CHINA> Social Security Fund In Spotlight
China concerned with security fund management following scandal
(Xinhua)
Updated: 2006-09-30 11:42
BEIJING -- Concerns have arisen over the management of social security funds in China following a scandal in which a Shanghai municipal official, who was responsible for the city pension fund, is being investigated on charges of receiving bribes.

Zhu Junyi, director of the Shanghai Municipal Bureau of Labour and Social Security, has been stripped of his post while the investigation continues. He is suspected of misconduct involving a 3.2-billion-yuan loan of city funds to toll road operator Fuxi Investment Holding Co.

The social security fund has been growing at an annual rate of 20 percent in China. And the fund had exceeded 1.8 trillion yuan (about US$230.44 billion) by 2005, accounting for 10 percent of the country's gross domestic product (GDP) for the same year, according to the Chinese Ministry of Labor and Social Security.

In the meantime, the country has also set aside 200 billion yuan as the strategic reserve for the national social security fund. And corporate annuities from 24,000 profit-making enterprises across the country have surged to 68 billion yuan.

"As the country expands its reform of the pension insurance system, the social security fund has been snowballing, so the task to supervise and manage the fund will remain arduous," said an official with the ministry.

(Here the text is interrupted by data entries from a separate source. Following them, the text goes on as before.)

[Reductive pentose phosphate cycle (Calvin cycle) (module M00165, partly present)]
(1) CO2 + D-Ribulose 1,5-bisphosphate <=> 3-Phospho-D-glycerate. Reaction R00024. No gene of this genome is placed on this step.
(2) 3-Phospho-D-glycerate <=> 3-Phospho-D-glyceroyl phosphate. ATP + 3-Phospho-D-glycerate <=> ADP + 3-Phospho-D-glyceroyl phosphate (R01512, EC 2.7.2.3). Catalysed by phosphoglycerate kinase: PGK1 (104637149).
(3) 3-Phospho-D-glyceroyl phosphate <=> D-Glyceraldehyde 3-phosphate. D-Glyceraldehyde 3-phosphate + Orthophosphate + NAD+ <=> 3-Phospho-D-glyceroyl phosphate + NADH + H+ (R01061, EC 1.2.1.12). Catalysed by glyceraldehyde 3-phosphate dehydrogenase (phosphorylating): GAPDH (104630467).
(4) D-Glyceraldehyde 3-phosphate <=> Glycerone phosphate (R01015, EC 5.3.1.1). Catalysed by triosephosphate isomerase (TIM): TPI1 (104637277).
(5) D-Glyceraldehyde 3-phosphate + Glycerone phosphate <=> D-Fructose 1,6-bisphosphate. D-Fructose 1,6-bisphosphate <=> Glycerone phosphate + D-Glyceraldehyde 3-phosphate (R01068, EC 4.1.2.13). Catalysed by fructose-bisphosphate aldolase, class I: ALDOC (104629354), ALDOB (104634012), ALDOA (104640544).
(6) D-Fructose 1,6-bisphosphate <=> D-Fructose 6-phosphate. D-Fructose 1,6-bisphosphate + H2O <=> D-Fructose 6-phosphate + Orthophosphate (R00762, EC 3.1.3.11). Catalysed by fructose-1,6-bisphosphatase I: FBP2 (104642689), 104642691.
(7) D-Fructose 6-phosphate + D-Glyceraldehyde 3-phosphate <=> D-Erythrose 4-phosphate + D-Xylulose 5-phosphate. Reaction R01067 (TKT), as in step 8 of module M00004.
(8) D-Erythrose 4-phosphate + Glycerone phosphate <=> Sedoheptulose 1,7-bisphosphate. Sedoheptulose 1,7-bisphosphate <=> Glycerone phosphate + D-Erythrose 4-phosphate (R01829, EC 4.1.2.13). Catalysed by fructose-bisphosphate aldolase, class I: ALDOC, ALDOB, ALDOA.
(9) From the product of step 7: D-Erythrose 4-phosphate + D-Fructose 6-phosphate <=> Sedoheptulose 7-phosphate + D-Glyceraldehyde 3-phosphate. Reaction R08575 (TALDO1), as in step 7 of module M00004.
(10) From the product of step 8: Sedoheptulose 1,7-bisphosphate <=> Sedoheptulose 7-phosphate. Reaction R01845. No gene of this genome is placed on this step.
(11) Sedoheptulose 7-phosphate + D-Glyceraldehyde 3-phosphate <=> D-Ribose 5-phosphate + D-Xylulose 5-phosphate. Reaction R01641 (TKT), as in step 6 of module M00004.
(12) D-Ribose 5-phosphate <=> D-Ribulose 5-phosphate. Reaction R01056 (RPIA), as in step 5 of module M00004.
(13) From the product of step 11: D-Xylulose 5-phosphate <=> D-Ribulose 5-phosphate. Reaction R01529 (RPE), as in step 4 of module M00004.
(14) D-Ribulose 5-phosphate <=> D-Ribulose 1,5-bisphosphate. Reaction R01523. No gene of this genome is placed on this step.

[Further reactions]
  Acetyl-CoA <=> Malonyl-CoA. ATP + Acetyl-CoA + HCO3- <=> ADP + Orthophosphate + Malonyl-CoA (R00742, EC 6.4.1.2). Catalysed by acetyl-CoA carboxylase / biotin carboxylase 2: ACACB (104637633); acetyl-CoA carboxylase / biotin carboxylase 1: ACACA (104633129).
  3-Hydroxypropionyl-CoA <=> Propenoyl-CoA. 3-Hydroxypropionyl-CoA <=> Propenoyl-CoA + H2O (R03045, EC 4.2.1.17). Catalysed by enoyl-CoA hydratase / 3-hydroxyacyl-CoA dehydrogenase / 3,2-trans-enoyl-CoA isomerase: EHHADH (104634099); enoyl-CoA hydratase / long-chain 3-hydroxyacyl-CoA dehydrogenase: HADHA (104638864).
  Propanoyl-CoA <=> (S)-Methylmalonyl-CoA. ATP + Propanoyl-CoA + HCO3- <=> ADP + Orthophosphate + (S)-Methylmalonyl-CoA (R01859, EC 6.4.1.3). Catalysed by propionyl-CoA carboxylase beta subunit: PCCB (104638808).
  (S)-Methylmalonyl-CoA <=> (R)-Methylmalonyl-CoA. (R)-Methylmalonyl-CoA <=> (S)-Methylmalonyl-CoA (R02765, EC 5.1.99.1). Catalysed by methylmalonyl-CoA/ethylmalonyl-CoA epimerase: MCEE (104631520).
  (R)-Methylmalonyl-CoA <=> Succinyl-CoA (R00833, EC 5.4.99.2). Catalysed by methylmalonyl-CoA mutase: MMUT (104642767).
  Succinate <=> Fumarate. Quinone + Succinate <=> Hydroquinone + Fumarate (R02164, EC 1.3.5.1). Catalysed by succinate dehydrogenase (ubiquinone) flavoprotein subunit: SDHA (104629745); succinate dehydrogenase (ubiquinone) iron-sulfur subunit: SDHB (104630188); succinate dehydrogenase (ubiquinone) cytochrome b560 subunit: SDHC (104637331); succinate dehydrogenase (ubiquinone) membrane anchor subunit: SDHD (104631436).
  Fumarate <=> (S)-Malate. (S)-Malate <=> Fumarate + H2O (R01082, EC 4.2.1.2). Catalysed by fumarate hydratase, class II: FH (104629210).
  Crotonoyl-CoA <=> (S)-3-Hydroxybutanoyl-CoA. (S)-3-Hydroxybutanoyl-CoA <=> Crotonoyl-CoA + H2O (R03026, EC 4.2.1.17). Catalysed by enoyl-CoA hydratase / 3-hydroxyacyl-CoA dehydrogenase / 3,2-trans-enoyl-CoA isomerase: EHHADH; enoyl-CoA hydratase / long-chain 3-hydroxyacyl-CoA dehydrogenase: HADHA.
  (S)-3-Hydroxybutanoyl-CoA <=> Acetoacetyl-CoA. (S)-3-Hydroxybutanoyl-CoA + NAD+ <=> Acetoacetyl-CoA + NADH + H+ (R01975, EC 1.1.1.35). Catalysed by 3-hydroxyacyl-CoA dehydrogenase: HADH (104637925); enoyl-CoA hydratase / 3-hydroxyacyl-CoA dehydrogenase / 3,2-trans-enoyl-CoA isomerase: EHHADH.
  Acetoacetyl-CoA <=> Acetyl-CoA. 2 Acetyl-CoA <=> CoA + Acetoacetyl-CoA (R00238, EC 2.3.1.9). Catalysed by acetyl-CoA C-acetyltransferase: ACAT2 (104629977), ACAT1 (104630364).
  Oxaloacetate <=> (S)-Malate. (S)-Malate + NAD+ <=> Oxaloacetate + NADH + H+ (R00342, EC 1.1.1.37). Catalysed by malate dehydrogenase: MDH1 (104630254); malate dehydrogenase: MDH2 (104635666).
  2-Oxoglutarate <=> Isocitrate. Isocitrate + NADP+ <=> 2-Oxoglutarate + CO2 + NADPH + H+ (R00267, EC 1.1.1.42). Catalysed by isocitrate dehydrogenase: IDH1 (104630248).
  Isocitrate <=> cis-Aconitate. Isocitrate <=> cis-Aconitate + H2O (R01900, EC 4.2.1.3). Catalysed by aconitate hydratase: ACO2 (104629683), ACO1 (104640454).
  cis-Aconitate <=> Citrate. Citrate <=> cis-Aconitate + H2O (R01325, EC 4.2.1.3). Catalysed by aconitate hydratase: ACO2, ACO1.
  Citrate <=> Acetyl-CoA. ATP + Citrate + CoA <=> ADP + Orthophosphate + Acetyl-CoA + Oxaloacetate (R00352, EC 2.3.3.8). Catalysed by ATP citrate (pro-S)-lyase: ACLY (104629830).
  (2S)-Ethylmalonyl-CoA <=> (2R)-Ethylmalonyl-CoA (R09979, EC 5.1.99.1). Catalysed by methylmalonyl-CoA/ethylmalonyl-CoA epimerase: MCEE.
  Isocitrate <=> Oxalosuccinate. Isocitrate + NADP+ <=> Oxalosuccinate + NADPH + H+ (R01899, EC 1.1.1.42). Catalysed by isocitrate dehydrogenase: IDH1.
  Oxalosuccinate <=> 2-Oxoglutarate. Oxalosuccinate <=> 2-Oxoglutarate + CO2 (R00268, EC 1.1.1.42). Catalysed by isocitrate dehydrogenase: IDH1.
  2-Oxoglutarate <=> L-Glutamate. L-Glutamate + NADP+ + H2O <=> 2-Oxoglutarate + Ammonia + NADPH + H+ (R00248, EC 1.4.1.3). Catalysed by glutamate dehydrogenase (NAD(P)+): GLUD1 (104630400), 104636376.
  L-2-Aminoadipate <=> 2-Oxoadipate. L-2-Aminoadipate + 2-Oxoglutarate <=> 2-Oxoadipate + L-Glutamate (R01939, EC 2.6.1.39). Catalysed by kynurenine/2-aminoadipate aminotransferase: AADAT (104632416).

According to the official, who asked not to be identified, at least 16 billion yuan out of the massive social security fund have been embezzled since 1998.

"Some of the embezzled funds can never be recovered," said the official.

Under China's current social security framework, working employees are entitled to benefits of five main insurance programs - pension, unemployment, medical treatment, injury at work, and pre-and postal-natal care if the employees are female.

Apart from funding by the government, the social insurance programs also receive contributions from both employers and employees, who put into the funds every month.

He Ping, head of the China Academy of Labor and Social Security, said, "A noticeable problem with the social security fund is the investment and operation aspect," said He, who shunned purchases of the state treasury bonds citing low returns of less than two percent.

In the past, large sums from the social security fund were placed with major banks. But as the savings deposits from ordinary people have continued to rise, banks have showed reluctance to taking in deposits at a negotiable rate, He said.

He suggested experiments should be made in investing social security funds in highly lucrative business sectors such as transportation, power development, petroleum or even in construction of some major infrastructure projects, since the country's fledgling capital market is volatile and risky.